Funded by: World Bank
The study focuses on constitutional courts in Macedonia, Kosovo, Albania and Bosnia and Herzegovina. However, in order to be able to narrow down the scope of the study, the actual analysis will focus on specific case law concerning difficult constitutional and political issues. In that sense, we deploy what might be termed a multi-level case study approach, where at one level, courts as institutions are treated as cases to be studied, while at another level, specific decisions of those courts are treated as cases studies as well. The „most difficult case“ design will be employed when selecting specific constitutional court decisions in each of the countries covered by the project.
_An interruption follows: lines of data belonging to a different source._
Organism: Thermotoga sp. (strain RQ2)

Sub-pathway: L-tryptophan from chorismate
Step 3 of 5: N-(5'-phosphoribosyl)anthranilate isomerase, gene trpF (TRQ2_0809), UniProt B1LA13, EC 5.3.1.24
  N-(5-phospho-beta-D-ribosyl)anthranilate = 1-(2-carboxyphenylamino)-1-deoxy-D-ribulose 5-phosphate [RHEA:21540]
  Evidence for the pathway: by sequence model
Step 5 of 5: Tryptophan synthase alpha chain, gene trpA (TRQ2_0811), UniProt B1LA15, EC 4.2.1.20
  (1S,2R)-1-C-(indol-3-yl)glycerol 3-phosphate + L-serine = D-glyceraldehyde 3-phosphate + L-tryptophan + H2O [RHEA:10532]
  Evidence for the pathway: by sequence model

Pathway: L-tryptophan biosynthesis (amino-acid biosynthesis) in Thermotoga sp. (strain RQ2).
Organism: Sulfurovum sp. (strain NBC37-1)

Sub-pathway: (S)-tetrahydrodipicolinate from L-aspartate
Step 3 of 4: 4-hydroxy-tetrahydrodipicolinate synthase, gene dapA (SUN_0809), UniProt A6Q8F8, EC 4.3.3.7
  L-aspartate 4-semialdehyde + pyruvate = (2S,4S)-4-hydroxy-2,3,4,5-tetrahydrodipicolinate + H2O + H(+) [RHEA:34171]
  Location: Cytoplasm
  Function: Catalyzes the condensation of (S)-aspartate-beta-semialdehyde [(S)-ASA] and pyruvate to 4-hydroxy-tetrahydrodipicolinate (HTPA).
  Evidence for the pathway: by sequence model
Step 4 of 4: 4-hydroxy-tetrahydrodipicolinate reductase, gene dapB (SUN_0235), UniProt A6Q6T6, EC 1.17.1.8
  (S)-2,3,4,5-tetrahydrodipicolinate + NAD(+) + H2O = (2S,4S)-4-hydroxy-2,3,4,5-tetrahydrodipicolinate + NADH + H(+) [RHEA:35323]
  (S)-2,3,4,5-tetrahydrodipicolinate + NADP(+) + H2O = (2S,4S)-4-hydroxy-2,3,4,5-tetrahydrodipicolinate + NADPH + H(+) [RHEA:35331]
  Location: Cytoplasm
  Function: Catalyzes the conversion of 4-hydroxy-tetrahydrodipicolinate (HTPA) to tetrahydrodipicolinate.
  Evidence for the pathway: by sequence model

Sub-pathway: LL-2,6-diaminopimelate from (S)-tetrahydrodipicolinate (succinylase route)
Step 1 of 3: 2,3,4,5-tetrahydropyridine-2,6-dicarboxylate N-succinyltransferase, gene dapD (SUN_1588), UniProt A6QAM9, EC 2.3.1.117
  (S)-2,3,4,5-tetrahydrodipicolinate + succinyl-CoA + H2O = (S)-2-succinylamino-6-oxoheptanedioate + CoA [RHEA:17325]
  Location: Cytoplasm
  Function: Catalyzes the conversion of the cyclic tetrahydrodipicolinate (THDP) into the acyclic N-succinyl-L-2-amino-6-oxopimelate using succinyl-CoA.
  Evidence for the pathway: by sequence model
Step 3 of 3: Succinyl-diaminopimelate desuccinylase, gene dapE (SUN_0489), UniProt A6Q7J0, EC 3.5.1.18
  N-succinyl-(2S,6S)-2,6-diaminopimelate + H2O = (2S,6S)-2,6-diaminopimelate + succinate [RHEA:22608]
  Cofactors: Zn(2+), Co(2+)
  Function: Catalyzes the hydrolysis of N-succinyl-L,L-diaminopimelic acid (SDAP), forming succinate and LL-2,6-diaminopimelate (DAP), an intermediate involved in the bacterial biosynthesis of lysine and meso-diaminopimelic acid, an essential component of bacterial cell walls.
  Evidence for the pathway: by sequence model

Pathway: L-lysine biosynthesis via DAP pathway (amino-acid biosynthesis) in Sulfurovum sp. (strain NBC37-1).
Pathway: L-threonine biosynthesis
Organism: Staphylococcus aureus (strain MSSA476)

Class: Amino-acid biosynthesis

Sub-pathway: L-threonine from L-aspartate
Step 4 of 5: Homoserine kinase, gene thrB (SAS1270), UniProt Q6G9M8, EC 2.7.1.39
  L-homoserine + ATP = O-phospho-L-homoserine + ADP + H(+) [RHEA:13985]
  Location: Cytoplasm
  Evidence for the pathway: by sequence model
Pathway: L-methionine biosynthesis via de novo pathway
Organism: Salmonella heidelberg (strain SL476)

Class: Amino-acid biosynthesis

Sub-pathway: L-methionine from L-homocysteine (MetE route)
Step 1 of 1: 5-methyltetrahydropteroyltriglutamate--homocysteine methyltransferase, gene metE (SeHA_C4291), UniProt B4TBQ7, EC 2.1.1.14
  5-methyltetrahydropteroyltri-L-glutamate + L-homocysteine = tetrahydropteroyltri-L-glutamate + L-methionine [RHEA:21196]
  Cofactors: Zn(2+)
  Evidence for the pathway: by sequence model

Sub-pathway: O-succinyl-L-homoserine from L-homoserine
Step 1 of 1: Homoserine O-succinyltransferase, gene metAS (SeHA_C4515), UniProt B4TDF7, EC 2.3.1.46
  L-homoserine + succinyl-CoA = O-succinyl-L-homoserine + CoA [RHEA:22008]
  Location: Cytoplasm
  Evidence for the pathway: by sequence model
Organism: Listeria monocytogenes serotype 4b (strain CLIP80459)

Sub-pathway: L-methionine from L-homocysteine (MetE route)
Step 1 of 1: 5-methyltetrahydropteroyltriglutamate--homocysteine methyltransferase, gene metE (Lm4b_01694), UniProt C1KVY0, EC 2.1.1.14
  5-methyltetrahydropteroyltri-L-glutamate + L-homocysteine = tetrahydropteroyltri-L-glutamate + L-methionine [RHEA:21196]
  Cofactors: Zn(2+)
  Function: Catalyzes the transfer of a methyl group from 5-methyltetrahydrofolate to homocysteine resulting in methionine formation.
  Evidence for the pathway: by sequence model

Pathway: L-methionine biosynthesis via de novo pathway (amino-acid biosynthesis) in Listeria monocytogenes serotype 4b (strain CLIP80459).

In other words, the underlying hypothesis that constitutional courts have made a positive contribution to political and social change and overall transition to democracy will be tested on cases that are „the most challenging and least favorable to it.“ Up to six cases (constitutional court decisions) that have marked the four states’ respective transitions to democracy (dealing broadly with power-sharing, ethnic/minority rights, federalism/organization of government, or issues pertaining to division of powers) will be thoroughly examined. In particular, it will be examined how the specific cases have been initiated, deliberated, decided and what the follow-up was (in terms of acceptance and implementation of the decisions in question). The specific court-rulings will be selected based on the preliminary research in the preparatory phase of the study, during the first month upon the start of the project.